EMBL GEMs Actinomyces massiliensis 4401292: Methylglyoxal Metabolism
Organism: Actinomyces massiliensis 4401292
4 reactions and 5 genes.
The model file names no subsystems; reactions are grouped by the subsystem or pathway that their identifiers have in BiGG, VMH, KEGG or MetaCyc.

1. Lacaldehyde reductase (R-propane-1,2-diol forming) (LCARR), EC 1.1.1.77
   H+ + D-Lactaldehyde + NADH <=> (R)-Propane-1,2-diol + NAD+  (cytosol)
   Genes: WP_017195017.1

2. Methylglyoxal synthase (MGSA), EC 4.2.3.3
   Dihydroxyacetone phosphate => Methylglyoxal + Phosphate  (cytosol)
   Genes: WP_017193974.1 or spontaneous

3. Aldose reductase (methylglyoxal) (ALR2), EC 1.1.1.-
   H+ + Methylglyoxal + NADPH => Acetol + NADP+  (cytosol)
   Genes: WP_008730828.1 or WP_017194196.1

4. L-Lactaldehyde:NADP+ 1-oxidoreductase (LALDO3), EC 1.2.1.49
   H+ + Methylglyoxal + NADPH => L-Lactaldehyde + NADP+  (cytosol)
   Genes: WP_017194021.1

Genes: WP_008730828.1, WP_017194196.1, WP_017194021.1, WP_017195017.1, WP_017193974.1
Arginine and proline metabolism in Campylobacter jejuni subsp jejuni ICDCCJ07002
Subsystem of AGORA2 Campylobacter jejuni subsp jejuni ICDCCJ07002, a genome-scale metabolic model of Campylobacter jejuni subsp jejuni ICDCCJ07002, version 2.01. It holds 29 reactions and 29 genes.

1. 1-Pyrroline-4-hydroxy-2-carboxylate aminohydrolase (decyclizing), EC 3.5.4.22
   1-Pyrroline-4-hydroxy-2-carboxylate + H2O + H+ <=> 2,5-Dioxopentanoate + Ammonium  (cytosol)
   Genes: H840_RS03450

2. 5-deoxyadenosine nuclosidase
   5-Deoxyadenosine + H2O => 5-deoxyribose + Adenine  (cytosol)

3. acetylglutamate kinase, EC 2.7.2.8
   N-acetyl-L-glutamate(2-) + ATP => N-acetyl-L-gamma-glutamyl phosphate(3-) + ADP  (cytosol)
   Genes: 1295394.3.1158_2.peg

4. N-acetylornithine carbamoyltransferase, EC 2.1.3.9
   N(2)-acetyl-L-ornithine + Carbamoyl phosphate => N-Acetyl-L-citrulline + phosphate  (cytosol)
   Genes: H840_RS03370 or WP_004297995.1

5. acetylornithine transaminase, EC 2.6.1.11
   N(2)-acetyl-L-ornithine + 2-Oxoglutarate <=> 2-acetamido-5-oxopentanoate + L-glutamate  (cytosol)
   Genes: 1295394.3.1157_7.peg

6. glutamate 5-kinase, EC 2.7.2.11
   ATP + L-glutamate => ADP + L-Glutamate 5-phosphate  (cytosol)
   Genes: 1295394.3.1042.peg

7. Glutamate-5-semialdehyde dehydrogenase, reversible, EC 1.2.1.41
   L-Glutamate 5-phosphate + H+ + NADPH <=> L-Glutamate 5-semialdehyde + NADP+ + phosphate  (cytosol)
   Genes: 1295394.3.1594.peg

8. Adenosylmethionine Decarboxylase, EC 4.1.1.50
   S-Adenosyl-L-methionine + H+ => S-Adenosylmethioninamine + CO2  (cytosol)

9. allophanate hydrolase, EC 3.5.1.54
   Allophanate + H2O + 3 H+ => 2 CO2 + 2 Ammonium  (cytosol)
   Genes: WP_002855436.1 or (unknown gene and H840_RS03750)

10. amidase, EC 3.5.1.4
   4-Guanidinobutanamide + H2O => 4-Guanidinobutanoate + Ammonium  (cytosol)
   Genes: H840_RS05810

11. L-Arginine:glycine amidinotransferase
   4-Aminobutanoate + L-arginine <=> 4-Guanidinobutanoate + Ornithine  (cytosol)
   Genes: WP_002854543.1 or H840_RS02005

12. amidase, EC 3.5.1.4
   H2O + 2-Phenylacetamide => Ammonium + phenylacetate  (cytosol)
   Genes: H840_RS05810

13. amidase, EC 3.5.1.4
   Acetamide + H2O => Acetate + Ammonium  (cytosol)
   Genes: H840_RS05810

14. amidase, EC 3.5.1.4
   Acrylamide + H2O => acrylate + Ammonium  (cytosol)
   Genes: H840_RS05810

15. arginine decarboxylase, EC 4.1.1.19
   L-arginine + H+ => agmatinium(2+) + CO2  (cytosol)
   Genes: WP_032581867.1 or H840_RS06495

16. Agmantine deiminase, EC 3.5.3.12
   agmatinium(2+) + H2O => N-Carbamoylputrescine + Ammonium  (cytosol)
   Genes: H840_RS05805

17. N-Carbamoylputrescine amidase, EC 3.5.1.53
   H2O + 2 H+ + N-Carbamoylputrescine => CO2 + Ammonium + Putrescine  (cytosol)

18. Spermidine:putrescine 4-aminobutyltransferase
   Putrescine + Spermidine <=> trimethylenediaminium + Homospermidine  (cytosol)
   Genes: WP_002855597.1

19. Creatinine iminohydrolase
   creatinine + H2O + H+ <=> N-Methylhydantoin + Ammonium  (cytosol)
   Genes: WP_002854114.1 or H840_RS00700 or H840_RS05680

20. L-Erythro-4-Hydroxyglutamate:2-Oxoglutarate Aminotransferase, EC 2.6.1.1
   2-Oxoglutarate + erythro-4-hydroxy-L-glutamate(1-) => 4-hydroxy-2-oxoglutarate(2-) + L-glutamate  (cytosol)
   Genes: H840_RS06505 or H840_RS02445 or WP_002857062.1 or WP_002854656.1

21. gamma-glutamyl-gamma aminobutyric acid dehydrogenase, EC 1.2.1.-
   gamma-glutamyl-gamma-butyraldehyde + H2O + NADP+ <=> gamma-glutamyl-gamma aminobutyric acid + 2 H+ + NADPH  (cytosol)
   Genes: WP_002853704.1 or H840_RS05560

22. Gamma-glutamyl-gamma aminobutyric acid dehydrogenase, NAD, EC 1.2.1.-
   gamma-glutamyl-gamma-butyraldehyde + H2O + NAD+ <=> gamma-glutamyl-gamma aminobutyric acid + 2 H+ + NADH  (cytosol)
   Genes: WP_002853704.1 or H840_RS05560

23. Glutathionylspermidine synthetase, EC 6.3.1.8
   ATP + Reduced glutathione + Spermidine => ADP + Glutathionylspermidine + H+ + phosphate  (cytosol)
   Genes: WP_002854286.1

24. methylthioadenosine nucleosidase, EC 3.2.2.16
   5-Methylthioadenosine + H2O => 5-Methylthio-D-ribose + Adenine  (cytosol)

25. L-ProlineNADP+ 5-oxidoreductase, EC 1.5.1.2
   NADP+ + L-proline <=> 1-Pyrroline-5-carboxylate + 2 H+ + NADPH  (cytosol)
   Genes: WP_002854026.1 or H840_RS0107015

26. L-ProlineNAD+ 5-Oxidoreductase, EC 1.5.1.2, 1.5.99.8
   NAD+ + L-proline => 1-Pyrroline-5-carboxylate + 2 H+ + NADH  (cytosol)
   Genes: WP_002854026.1 or H840_RS0107015

27. Proline Dehydrogenase, EC 1.5.-.-, 1.5.99.8
   FAD + L-proline => 1-Pyrroline-5-carboxylate + FADH2 + H+  (cytosol)
   Genes: H840_RS0107560

28. Proline dehydrogenase (trans-4-Hydroxy-L-proline), EC 1.5.99.8
   trans-4-hydroxy-L-proline + FAD <=> L-1-Pyrroline-3-hydroxy-5-carboxylate + FADH2 + H+  (cytosol)
   Genes: H840_RS0107560

29. urease, EC 3.5.1.5
   H2O + 2 H+ + Urea => CO2 + 2 Ammonium  (cytosol)
   Genes: H840_RS05810

Genes: H840_RS03450, 1295394.3.1158_2.peg, H840_RS03370, WP_004297995.1, 1295394.3.1157_7.peg, H840_RS05805, WP_002855436.1, H840_RS03750, H840_RS05810, WP_002854543.1, H840_RS02005, WP_032581867.1, H840_RS06495, WP_002854114.1, H840_RS00700, H840_RS05680, H840_RS06505, H840_RS02445, WP_002857062.1, WP_002854656.1, 1295394.3.1594.peg, WP_002853704.1, H840_RS05560, 1295394.3.1042.peg, WP_002854286.1, WP_002854026.1, H840_RS0107015, H840_RS0107560, WP_002855597.1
================================
▶ **BRIEF**
Quote the data above from the line containing "Aminotransferase, EC 2.6.1.1" to the line containing "23. Glutathionylspermidine synthetase, EC", inclusive, and stop.

▶ **ANSWER SECTION**
20. L-Erythro-4-Hydroxyglutamate:2-Oxoglutarate Aminotransferase, EC 2.6.1.1
   2-Oxoglutarate + erythro-4-hydroxy-L-glutamate(1-) => 4-hydroxy-2-oxoglutarate(2-) + L-glutamate  (cytosol)
   Genes: H840_RS06505 or H840_RS02445 or WP_002857062.1 or WP_002854656.1

21. gamma-glutamyl-gamma aminobutyric acid dehydrogenase, EC 1.2.1.-
   gamma-glutamyl-gamma-butyraldehyde + H2O + NADP+ <=> gamma-glutamyl-gamma aminobutyric acid + 2 H+ + NADPH  (cytosol)
   Genes: WP_002853704.1 or H840_RS05560

22. Gamma-glutamyl-gamma aminobutyric acid dehydrogenase, NAD, EC 1.2.1.-
   gamma-glutamyl-gamma-butyraldehyde + H2O + NAD+ <=> gamma-glutamyl-gamma aminobutyric acid + 2 H+ + NADH  (cytosol)
   Genes: WP_002853704.1 or H840_RS05560

23. Glutathionylspermidine synthetase, EC 6.3.1.8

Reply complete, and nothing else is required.